Cierra los ojos un momento e imagina tres sonidos. Un solo cuenco de bronce, golpeado una vez, resonando en un frío monasterio del Himalaya. Una flauta de caña exhalando sus notas largas y dolientes a través de un patio persa al anochecer. Un tambor de mano latiendo despacio junto a una fogata, en algún lugar cálido, bajo las estrellas. Distintas tierras, distintos siglos, distintas fes, y sin embargo cada una buscando lo mismo. No entretenimiento. Algo más cercano a la oración.
Un idioma más antiguo que las palabras
Lo que más me conmueve es que nadie le enseñó estas tradiciones a las otras. Los monjes del Tíbet no aprendieron su canto de los místicos de Persia. Los tamborileros de África occidental nunca conocieron a los cantores de la antigua India. Y aun así, separados por océanos y miles de años, cada uno de ellos llegó al mismo descubrimiento: que el sonido puede llevarnos a un lugar al que las palabras no alcanzan. El tono sostenido, la repetición suave, la voz humana mantenida larga y grave: aparecen una y otra vez, por toda la tierra, como si la especie entera recordara algo al mismo tiempo.
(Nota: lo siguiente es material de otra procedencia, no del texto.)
A KEGG organism pathway
Organism: Lacticaseibacillus paracasei LOCK919 (Prokaryotes > Bacteria > Bacilli > Lacticaseibacillus)

## Reactions
* (Indol-3-yl)acetamide => Indole-3-acetate. (Indol-3-yl)acetamide + H2O <=> Indole-3-acetate + Ammonia (R03096, EC 3.5.1.4). Catalysed by amidase: LOCK919_2520.
* 2-Oxoadipate => Glutaryl-CoA. 2-Oxoadipate + CoA + NAD+ <=> Glutaryl-CoA + CO2 + NADH + H+ (R01933, EC 1.2.1.-). Catalysed by dihydrolipoyl dehydrogenase: LOCK919_1621, LOCK919_1492.
* Acetoacetyl-CoA => Acetyl-CoA. 2 Acetyl-CoA <=> CoA + Acetoacetyl-CoA (R00238, EC 2.3.1.9). Catalysed by acetyl-CoA C-acetyltransferase: LOCK919_1959.

This pathway is Tryptophan metabolism - Lacticaseibacillus paracasei LOCK919.
KEGG pathway lcl00380
Class: Metabolism > Amino acid metabolism
Lactose and Galactose Uptake and Utilization in Streptococcus pyogenes MGAS6180
Subsystem of Streptococcus pyogenes MGAS6180 SEED model (ModelSEED/ProjectNotebooks), a genome-scale metabolic model of Streptococcus pyogenes MGAS6180. It holds 4 reactions and 8 genes.

reaction | equation | compartment | EC | gene rule | PMID
Lactose galactohydrolase | H2O + LACT ⇌ D-Glucose + Galactose | cytosol | 3.2.1.108 | peg.1726 | -
Lactose 6-phosphate 6-phosphogalactohydrolase | H2O + Lactose-6-phosphate ⇌ beta-D-Glucose + 6-Phospho-D-galactose | cytosol | 3.2.1.85 | peg.337 | -
D-Galactose 6-phosphate ketol-isomerase | 6-Phospho-D-galactose ⇌ D-Tagatose 6-phosphate | cytosol | 5.3.1.26 | (peg.1821 and peg.1822) or (peg.342 and peg.343) | -
D-Tagatose 1,6-bisphosphate triosephosphate lyase | D-Tagatose 1,6-biphosphate ⇌ Glycerone-phosphate + Glyceraldehyde3-phosphate | cytosol | 4.1.2.40 | (peg.1819) or (peg.340) | -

¿Por qué la misma medicina, en todas partes?
Creo que es porque el sonido le habla a una parte de nosotros que vive por debajo del pensamiento. No necesitas entender el idioma de un canto para sentir cómo tus hombros se ablandan mientras llena una habitación. No necesitas compartir las creencias de un monje para que un tono bajo y constante aminore tu respiración y aquiete tu mente. El cuerpo responde antes de que la mente tenga oportunidad de discutir. Aquí es donde lo sagrado y lo simplemente físico se encuentran: en un lugar más antiguo que cualquier religión, común a todos nosotros.
Cada pueblo de la tierra, dado el silencio y un latido, terminó por cantar.
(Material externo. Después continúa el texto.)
ecYeastGEM_LpH (SysBioChalmers/workshops): Arginine and proline metabolism
Organism: Saccharomyces cerevisiae S288C
41 reactions and 18 genes.

1. adenosylmethionine decarboxylase (No1) (r_0145No1)
   H+ + S-adenosyl-L-methionine + 0.0001634 prot_P21182 => CO2 + S-adenosylmethioninamine  (cytoplasm)
   Genes: SPE2

2. spermidine synthase (No1) (r_1001No1)
   putrescine + S-adenosylmethioninamine + 0.0001462 prot_Q12074 => 5'-S-methyl-5'-thioadenosine + H+ + spermidine  (cytoplasm)
   Genes: SPE3

3. spermine synthase (No1) (r_1002No1)
   S-adenosylmethioninamine + spermidine + 8.6806e-06 prot_Q12455 => 5'-S-methyl-5'-thioadenosine + H+ + spermine  (cytoplasm)
   Genes: SPE4

4. poylamine oxidase (No1) (r_0937No1)
   H2O + oxygen + spermine + 7.1225e-06 prot_P50264 => 3-aminopropanal + hydrogen peroxide + spermidine  (cytoplasm)
   Genes: FMS1

5. aldehyde dehydrogenase (acetylaldehyde, NAD) (No1) (r_0174No1)
   acetaldehyde [mitochondrion] + H2O [mitochondrion] + NAD [mitochondrion] + 7.7375e-06 prot_P46367 [cytoplasm] => acetate [mitochondrion] + 2 H+ [mitochondrion] + NADH [mitochondrion]
   Genes: ALD4

6. aldehyde dehydrogenase (acetylaldehyde, NADP) (arm) (arm_r_0175)
   acetaldehyde + H2O + NADP(+) => pmet_r_0175  (mitochondrion)
   Genes: ALD5 or ALD4

7. aldehyde dehydrogenase (acetylaldehyde, NADP) (No1) (r_0175No1)
   pmet_r_0175 [mitochondrion] + 7.7375e-06 prot_P40047 [cytoplasm] => acetate [mitochondrion] + 2 H+ [mitochondrion] + NADPH [mitochondrion]
   Genes: ALD5

8. aldehyde dehydrogenase (acetylaldehyde, NADP) (No2) (r_0175No2)
   7.7375e-06 prot_P46367 [cytoplasm] + pmet_r_0175 [mitochondrion] => acetate [mitochondrion] + 2 H+ [mitochondrion] + NADPH [mitochondrion]
   Genes: ALD4

9. aldehyde dehydrogenase (indole-3-acetaldehyde, NAD) (No1) (r_0176No1)
   H2O [mitochondrion] + indol-3-ylacetaldehyde [mitochondrion] + NAD [mitochondrion] + 3.9085e-06 prot_P46367 [cytoplasm] => 2 H+ [mitochondrion] + indole-3-acetate [mitochondrion] + NADH [mitochondrion]
   Genes: ALD4

10. aldehyde dehydrogenase (indole-3-acetaldehyde, NADP) (arm) (arm_r_0178)
   H2O + indol-3-ylacetaldehyde + NADP(+) => pmet_r_0178  (mitochondrion)
   Genes: ALD5 or ALD4

11. aldehyde dehydrogenase (indole-3-acetaldehyde, NADP) (No1) (r_0178No1)
   3.9085e-06 prot_P40047 [cytoplasm] + pmet_r_0178 [mitochondrion] => 2 H+ [mitochondrion] + indole-3-acetate [mitochondrion] + NADPH [mitochondrion]
   Genes: ALD5

12. aldehyde dehydrogenase (indole-3-acetaldehyde, NADP) (No2) (r_0178No2)
   3.9085e-06 prot_P46367 [cytoplasm] + pmet_r_0178 [mitochondrion] => 2 H+ [mitochondrion] + indole-3-acetate [mitochondrion] + NADPH [mitochondrion]
   Genes: ALD4

13. Aminobutyraldehyde dehydrogenase (No1) (r_0201No1)
   4-aminobutanal [mitochondrion] + H2O [mitochondrion] + NAD [mitochondrion] + 3.9085e-06 prot_P46367 [cytoplasm] => gamma-aminobutyrate [mitochondrion] + 2 H+ [mitochondrion] + NADH [mitochondrion]
   Genes: ALD4

14. arginase (No1) (r_0206No1)
   H2O + L-arginine + 0.0010288 prot_P00812 => ornithine + urea  (cytoplasm)
   Genes: CAR1

15. ornithine decarboxylase (No1) (r_0817No1)
   H+ + ornithine + 6.6138e-05 prot_P08432 => CO2 + putrescine  (cytoplasm)
   Genes: SPE1

16. ornithine transaminase (No1) (r_0819No1)
   2-oxoglutarate + ornithine + 2.8534e-06 prot_P07991 => L-glutamate + L-glutamic 5-semialdehyde  (cytoplasm)
   Genes: CAR2

17. glutamate 5-kinase (No1) (r_0468No1)
   ATP + L-glutamate + 2.4123e-05 prot_P32264 => ADP + L-gamma-glutamyl phosphate  (cytoplasm)
   Genes: PRO1

18. glutamate-5-semialdehyde dehydrogenase (No1) (r_0473No1)
   H+ + L-gamma-glutamyl phosphate + NADPH + 3.1271e-06 prot_P54885 => L-glutamic 5-semialdehyde + NADP(+) + phosphate  (cytoplasm)
   Genes: PRO2

19. aldehyde dehydrogenase (acetaldehyde, NADP) (No1) (r_0173No1)
   acetaldehyde + H2O + NADP(+) + 1.2626e-05 prot_P54115 => acetate + 2 H+ + NADPH  (cytoplasm)
   Genes: ALD6

20. aldehyde dehydrogenase (indole-3-acetaldehyde, NADP) (No1) (r_0177No1)
   H2O + indol-3-ylacetaldehyde + NADP(+) + 1.2626e-05 prot_P54115 => 2 H+ + indole-3-acetate + NADPH  (cytoplasm)
   Genes: ALD6

21. aspartate transaminase (reversible) (No1) (r_0216_REVNo1)
   L-glutamate + oxaloacetate + 4.8393e-07 prot_P23542 => 2-oxoglutarate + L-aspartate  (cytoplasm)
   Genes: AAT2

22. aspartate transaminase (No1) (r_0216No1)
   2-oxoglutarate + L-aspartate + 8.6266e-07 prot_P23542 => L-glutamate + oxaloacetate  (cytoplasm)
   Genes: AAT2

23. L-erythro-4-hydroxyglutamate:2-oxoglutarate aminotransferase (No1) (r_0681No1)
   2-oxoglutarate + erythro-4-hydroxy-L-glutamic acid + 8.6266e-07 prot_P23542 => 4-hydroxy-2-oxoglutarate + L-glutamate  (cytoplasm)
   Genes: AAT2

24. cytosine deaminase (No1) (r_0318No1)
   cytosine + H+ + H2O + 1.634e-06 prot_Q12178 => ammonium + uracil  (cytoplasm)
   Genes: FCY1

25. L-hydroxyproline reductase (NADP) (No1) (r_0687No1)
   1-pyrroline-3-hydroxy-5-carboxylic acid + 2 H+ + NADPH + 4.0026e-07 prot_P32263 => L-proline + NADP(+)  (cytoplasm)
   Genes: PRO3

26. poylamine oxidase (No1) (r_0936No1)
   H2O + N(1)-acetylspermine + oxygen + 7.1225e-06 prot_P50264 => 3-aminopropanal + hydrogen peroxide + N(1)-acetylspermidine  (cytoplasm)
   Genes: FMS1

27. polyamine oxidase (No1) (r_0929No1)
   H2O + N(1)-acetylspermidine + oxygen + 7.1225e-06 prot_P50264 => 3-aminopropanal + hydrogen peroxide + N-acetylputrescine  (cytoplasm)
   Genes: FMS1

28. proline oxidase (NAD) (No1) (r_0940No1)
   FAD [mitochondrion] + L-proline [mitochondrion] + 8.2919e-06 prot_P09368 [cytoplasm] => 1-pyrroline-5-carboxylate [mitochondrion] + FADH2 [mitochondrion]
   Genes: PUT1

29. 1-pyrroline-5-carboxylate dehydrogenase (No1) (r_0012No1)
   1-pyrroline-5-carboxylate [mitochondrion] + 2 H2O [mitochondrion] + NAD [mitochondrion] + 0.00018519 prot_P07275 [cytoplasm] => H+ [mitochondrion] + L-glutamate [mitochondrion] + NADH [mitochondrion]
   Genes: PUT2

30. aspartate transaminase (No1) (r_0217No1)
   L-glutamate [mitochondrion] + oxaloacetate [mitochondrion] + 4.8393e-07 prot_Q01802 [cytoplasm] => 2-oxoglutarate [mitochondrion] + L-aspartate [mitochondrion]
   Genes: AAT1

31. L-erythro-4-hydroxyglutamate:2-oxoglutarate aminotransferase (No1) (r_0682No1)
   2-oxoglutarate [mitochondrion] + erythro-4-hydroxy-L-glutamic acid [mitochondrion] + 8.6266e-07 prot_Q01802 [cytoplasm] => 4-hydroxy-2-oxoglutarate [mitochondrion] + L-glutamate [mitochondrion]
   Genes: AAT1

32. 1-pyrroline-5-carboxylate dehydrogenase (reversible) (No1) (r_0012_REVNo1)
   H+ [mitochondrion] + L-glutamate [mitochondrion] + NADH [mitochondrion] + 0.00018519 prot_P07275 [cytoplasm] => 1-pyrroline-5-carboxylate [mitochondrion] + 2 H2O [mitochondrion] + NAD [mitochondrion]
   Genes: PUT2

33. pyrroline-5-carboxylate reductase (No1) (r_0957No1)
   1-pyrroline-5-carboxylate + 2 H+ + NADPH + 4.0026e-07 prot_P32263 => L-proline + NADP(+)  (cytoplasm)
   Genes: PRO3

34. aspartate transaminase (No1) (r_0218No1)
   2-oxoglutarate [peroxisome] + L-aspartate [peroxisome] + 8.6266e-07 prot_P23542 [cytoplasm] => L-glutamate [peroxisome] + oxaloacetate [peroxisome]
   Genes: AAT2

35. tyrosine transaminase (No1) (r_1065No1)
   3-(4-hydroxyphenyl)pyruvate [peroxisome] + L-glutamate [peroxisome] + 4.1459e-07 prot_P23542 [cytoplasm] => 2-oxoglutarate [peroxisome] + L-tyrosine [peroxisome]
   Genes: AAT2

36. L-erythro-4-hydroxyglutamate:2-oxoglutarate aminotransferase (No1) (r_0683No1)
   2-oxoglutarate [peroxisome] + erythro-4-hydroxy-L-glutamic acid [peroxisome] + 8.6266e-07 prot_P23542 [cytoplasm] => 4-hydroxy-2-oxoglutarate [peroxisome] + L-glutamate [peroxisome]
   Genes: AAT2

37. aspartate transaminase (reversible) (No1) (r_0218_REVNo1)
   L-glutamate [peroxisome] + oxaloacetate [peroxisome] + 4.8393e-07 prot_P23542 [cytoplasm] => 2-oxoglutarate [peroxisome] + L-aspartate [peroxisome]
   Genes: AAT2

38. L-1-pyrroline-3-hydroxy-5-carboxylate dehydrogenase (No1) (r_0672No1)
   1-pyrroline-3-hydroxy-5-carboxylic acid [mitochondrion] + 2 H2O [mitochondrion] + NAD [mitochondrion] + 0.00018519 prot_P07275 [cytoplasm] => erythro-4-hydroxy-L-glutamic acid [mitochondrion] + H+ [mitochondrion] + NADH [mitochondrion]
   Genes: PUT2

39. L-1-pyrroline-3-hydroxy-5-carboxylate dehydrogenase (reversible) (No1) (r_0672_REVNo1)
   erythro-4-hydroxy-L-glutamic acid [mitochondrion] + H+ [mitochondrion] + NADH [mitochondrion] + 0.00018519 prot_P07275 [cytoplasm] => 1-pyrroline-3-hydroxy-5-carboxylic acid [mitochondrion] + 2 H2O [mitochondrion] + NAD [mitochondrion]
   Genes: PUT2

40. L-4-hydroxyglutamate semialdehyde dehydrogenase (reversible) (No1) (r_0673_REVNo1)
   erythro-4-hydroxy-L-glutamic acid [mitochondrion] + 2 H+ [mitochondrion] + NADH [mitochondrion] + 0.00018519 prot_P07275 [cytoplasm] => H2O [mitochondrion] + L-4-hydroxyglutamic semialdehyde [mitochondrion] + NAD [mitochondrion]
   Genes: PUT2

41. L-4-hydroxyglutamate semialdehyde dehydrogenase (No1) (r_0673No1)
   H2O [mitochondrion] + L-4-hydroxyglutamic semialdehyde [mitochondrion] + NAD [mitochondrion] + 0.00018519 prot_P07275 [cytoplasm] => erythro-4-hydroxy-L-glutamic acid [mitochondrion] + 2 H+ [mitochondrion] + NADH [mitochondrion]
   Genes: PUT2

Una peregrinación que puedes hacer desde una sola habitación
Este es todo el espíritu detrás de nuestra Serie de Música de Meditación Mundial: una manera de viajar por estas tradiciones sin salir de tu propio rincón tranquilo. Comenzamos en la India, con la quietud sagrada de esa tierra, y seguimos hacia el silencio profundo de Japón. Ahora nos estamos entregando, despacio y con mucho cuidado, al Tíbet y a Persia, dos de los mundos sonoros más hermosos que la humanidad haya creado jamás.
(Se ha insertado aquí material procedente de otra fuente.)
- (R)-3-hydroxy-cis-palm-9-eoyl-[acyl-carrier protein] → H2O + trans-3-cis-9-palmitoleoyl-[acyl-carrier protein] in the cytosol. 3-hydroxyacyl-[acyl-carrier-protein] dehydratase (n-C16:1) (EC 4.2.1.59, 4.2.1.58, 4.2.1.60, 4.2.1.61), encoded by NZ_CP016278_1_1669303_1668869 or NZ_CP016278_1_2683943_2683434.
- H+ + Malonyl-acyl-carrierprotein- + Hexadecenoyl-ACP → CO2 + ACP + 3-oxo-cis-vacc-11-enoyl-[acyl-carrier protein] in the cytosol. 3-oxoacyl-[acyl-carrier-protein] synthase (n-C18:1) (EC 2.3.1.41), encoded by NZ_CP016278_1_133138_134355 or NZ_CP016278_1_1539535_1540794 or NZ_CP016278_1_2683407_2682199.
- H+ + NADPH + 3-oxo-cis-vacc-11-enoyl-[acyl-carrier protein] ⇌ NADP + (R)-3-hydroxy-cis-vacc-11-enoyl-[acyl-carrier protein] in the cytosol. 3-oxoacyl-[acyl-carrier-protein] reductase (n-C18:1) (EC 1.1.1.100), encoded by NZ_CP016278_1_131972_132709.
- (R)-3-hydroxy-cis-vacc-11-enoyl-[acyl-carrier protein] → H2O + trans-3-cis-11-vacceoyl-[acyl-carrier protein] in the cytosol. 3-hydroxyacyl-[acyl-carrier-protein] dehydratase (n-C18:1) (EC 4.2.1.59, 4.2.1.58, 4.2.1.60, 4.2.1.61), encoded by NZ_CP016278_1_1669303_1668869 or NZ_CP016278_1_2683943_2683434.
- H2O + Decanoyl-ACP → H+ + ACP + Decanoate in the cytosol. fatty-acyl-ACP hydrolase (EC 3.1.2.14), no gene assigned.
- ATP + CoA + Decanoate → PPi + H+ + AMP + Decanoyl-CoA in the cytosol. fatty-acid--CoA ligase (decanoate), peroxisomal (EC 6.2.1.3), encoded by NZ_CP016278_1_2692444_2694141 or NZ_CP016278_1_3506630_3508318.
- H2O + Myristoyl-ACP → H+ + ACP + Myristic acid in the cytosol. fatty-acyl-ACP hydrolase (EC 3.1.2.14), no gene assigned.
- ATP + CoA + Myristic acid → PPi + H+ + AMP + Myristoyl-CoA in the cytosol. acyl-coenzyme A ligase (EC 6.2.1.3), encoded by NZ_CP016278_1_2692444_2694141 or NZ_CP016278_1_3506630_3508318.
- ATP [cytosol] + CoA [cytosol] + H+ [extracellular space] + Decanoate [extracellular space] → PPi [cytosol] + 2 H+ [cytosol] + AMP [cytosol] + Decanoyl-CoA [cytosol]. fatty-acid-CoA ligase (decanoate transport via vectoral Co-A coupling) (EC 6.2.1.3), encoded by NZ_CP016278_1_2692444_2694141 or NZ_CP016278_1_3506630_3508318.
- ATP [cytosol] + CoA [cytosol] + H+ [extracellular space] + ddca [extracellular space] → PPi [cytosol] + 2 H+ [cytosol] + AMP [cytosol] + Lauroyl-CoA [cytosol]. fatty-acid-CoA ligase (dodecanoate transport via vectoral Co-A coupling) (EC 6.2.1.3), encoded by NZ_CP016278_1_2692444_2694141 or NZ_CP016278_1_3506630_3508318.
- ATP [cytosol] + CoA [cytosol] + H+ [extracellular space] + Myristic acid [extracellular space] → PPi [cytosol] + 2 H+ [cytosol] + AMP [cytosol] + Myristoyl-CoA [cytosol]. fatty-acid-CoA ligase (tetradecanoate transport via vectoral Co-A coupling) (EC 6.2.1.3), encoded by NZ_CP016278_1_2692444_2694141 or NZ_CP016278_1_3506630_3508318.
- ATP [cytosol] + CoA [cytosol] + H+ [extracellular space] + tetradecenoate [extracellular space] → PPi [cytosol] + H+ [cytosol] + AMP [cytosol] + Tetradecenoyl-CoA [cytosol]. fatty-acid-CoA ligase (tetradecenoate transport via vectoral Co-A coupling) (EC 6.2.1.3), encoded by NZ_CP016278_1_2692444_2694141 or NZ_CP016278_1_3506630_3508318.
- ATP [cytosol] + CoA [cytosol] + H+ [extracellular space] + Palmitate [extracellular space] → PPi [cytosol] + 2 H+ [cytosol] + AMP [cytosol] + Palmitoyl-CoA [cytosol]. fatty-acid-CoA ligase (hexadecanoate transport via vectoral Co-A coupling) (EC 6.2.1.3), encoded by NZ_CP016278_1_2692444_2694141 or NZ_CP016278_1_3506630_3508318.
- ATP [cytosol] + CoA [cytosol] + H+ [extracellular space] + hexadecenoate [extracellular space] → PPi [cytosol] + H+ [cytosol] + AMP [cytosol] + Hexadecenoyl-CoA [cytosol]. fatty-acid-CoA ligase (hexadecenoate transport via vectoral Co-A coupling) (EC 6.2.1.3), encoded by NZ_CP016278_1_2692444_2694141 or NZ_CP016278_1_3506630_3508318.
- ATP [cytosol] + CoA [cytosol] + H+ [extracellular space] + ocdca [extracellular space] → PPi [cytosol] + 2 H+ [cytosol] + AMP [cytosol] + strcoa [cytosol]. fatty-acid-CoA ligase (octadecanoate transport via vectoral Co-A coupling) (EC 6.2.1.3), encoded by NZ_CP016278_1_2692444_2694141 or NZ_CP016278_1_3506630_3508318.
- ATP [cytosol] + CoA [cytosol] + H+ [extracellular space] + octadecenoate [extracellular space] → PPi [cytosol] + H+ [cytosol] + AMP [cytosol] + Octadecenoyl-CoA [cytosol]. fatty-acid-CoA ligase (octadecenoate transport via vectoral Co-A coupling) (EC 6.2.1.3), encoded by NZ_CP016278_1_2692444_2694141 or NZ_CP016278_1_3506630_3508318.
- ATP [cytosol] + CoA [cytosol] + H+ [extracellular space] + Hexanoate [extracellular space] → PPi [cytosol] + 2 H+ [cytosol] + AMP [cytosol] + Hexanoyl-CoA [cytosol]. fatty-acid-CoA ligase (hexanoate transport via vectoral Co-A coupling) (EC 6.2.1.3), encoded by NZ_CP016278_1_2692444_2694141 or NZ_CP016278_1_3506630_3508318.
- ATP [cytosol] + CoA [cytosol] + H+ [extracellular space] + octanoate [extracellular space] → PPi [cytosol] + 2 H+ [cytosol] + AMP [cytosol] + Octanoyl-CoA [cytosol]. fatty-acid-CoA ligase (octanoate transport via vectoral Co-A coupling) (EC 6.2.1.3), encoded by NZ_CP016278_1_2692444_2694141 or NZ_CP016278_1_3506630_3508318.
- ATP + CoA + octadecynoate → PPi + AMP + Octadecynoyl-CoA in the cytosol. fatty-acid--CoA ligase (octadecynoate) (EC 6.2.1.3), encoded by NZ_CP016278_1_2692444_2694141 or NZ_CP016278_1_3506630_3508318.
- H2O + Octadecanoyl-ACP → H+ + ACP + ocdca in the cytosol. fatty-acyl-ACP hydrolase (EC 3.1.2.14), no gene assigned.
- ATP + CoA + ocdca → PPi + H+ + AMP + strcoa in the cytosol. acyl-coenzyme A ligase (EC 6.2.1.3), encoded by NZ_CP016278_1_2692444_2694141 or NZ_CP016278_1_3506630_3508318.
- ATP + CoA + Fatty acid (Iso-C16:1) ⇌ PPi + H+ + AMP + Iso-C16:1 CoA in the cytosol. fatty-acid--CoA ligase (Iso-C16:1) (EC 6.2.1.3), encoded by NZ_CP016278_1_2692444_2694141 or NZ_CP016278_1_3506630_3508318.
- ATP + CoA + Fatty acid (Anteiso-C17:1) ⇌ PPi + H+ + AMP + Anteiso-C17:1 CoA in the cytosol. fatty-acid--CoA ligase (anteiso-C17:1) (EC 6.2.1.3), encoded by NZ_CP016278_1_2692444_2694141 or NZ_CP016278_1_3506630_3508318.
- ATP + CoA + Fatty acid (Iso-C17:1) ⇌ PPi + H+ + AMP + Iso-C17:1 CoA in the cytosol. fatty-acid--CoA ligase (Iso-C17:1) (EC 6.2.1.3), encoded by NZ_CP016278_1_2692444_2694141 or NZ_CP016278_1_3506630_3508318.
- ATP + CoA + fa1 → PPi + AMP + Iso-C14:0 CoA in the cytosol. fatty-acid--CoA ligase (Iso-C14:0) (EC 6.2.1.3), encoded by NZ_CP016278_1_2692444_2694141 or NZ_CP016278_1_3506630_3508318.
- ATP + CoA + fa4 → PPi + AMP + Anteiso-C15:0 CoA in the cytosol. fatty-acid--CoA ligase (anteiso-C15:0) (EC 6.2.1.3), encoded by NZ_CP016278_1_2692444_2694141 or NZ_CP016278_1_3506630_3508318.
- ATP + CoA + fa3 → PPi + AMP + Iso-C15:0 CoA in the cytosol. fatty-acid--CoA ligase (Iso-C15:0) (EC 6.2.1.3), encoded by NZ_CP016278_1_2692444_2694141 or NZ_CP016278_1_3506630_3508318.
- ATP + CoA + fa6 → PPi + AMP + Iso-C16:0 CoA in the cytosol. fatty-acid--CoA ligase (Iso-C16:0) (EC 6.2.1.3), encoded by NZ_CP016278_1_2692444_2694141 or NZ_CP016278_1_3506630_3508318.
- ATP + CoA + fa11 → PPi + AMP + Iso-C17:0 CoA in the cytosol. fatty-acid--CoA ligase (Iso-C17:0) (EC 6.2.1.3), encoded by NZ_CP016278_1_2692444_2694141 or NZ_CP016278_1_3506630_3508318.
- ATP + CoA + Oleate → PPi + H+ + AMP + cis-octadec-9-enoyl-coa in the cytosol. acyl coa transferase (c18:1(c9)) (EC 6.2.1.3), encoded by NZ_CP016278_1_2692444_2694141 or NZ_CP016278_1_3506630_3508318.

No necesitas reservar un vuelo ni pertenecer a ninguna fe para recibir lo que estas tradiciones ofrecen. Solo necesitas audífonos, unos minutos sin prisa y la disposición de dejar que una música que no es la tuya se convierta, por un rato, en tu maestra. Deja que un silencio lejano te sostenga. La gente ha encontrado su camino de regreso a casa a través de exactamente este sonido durante miles de años. Esta noche, tú también puedes.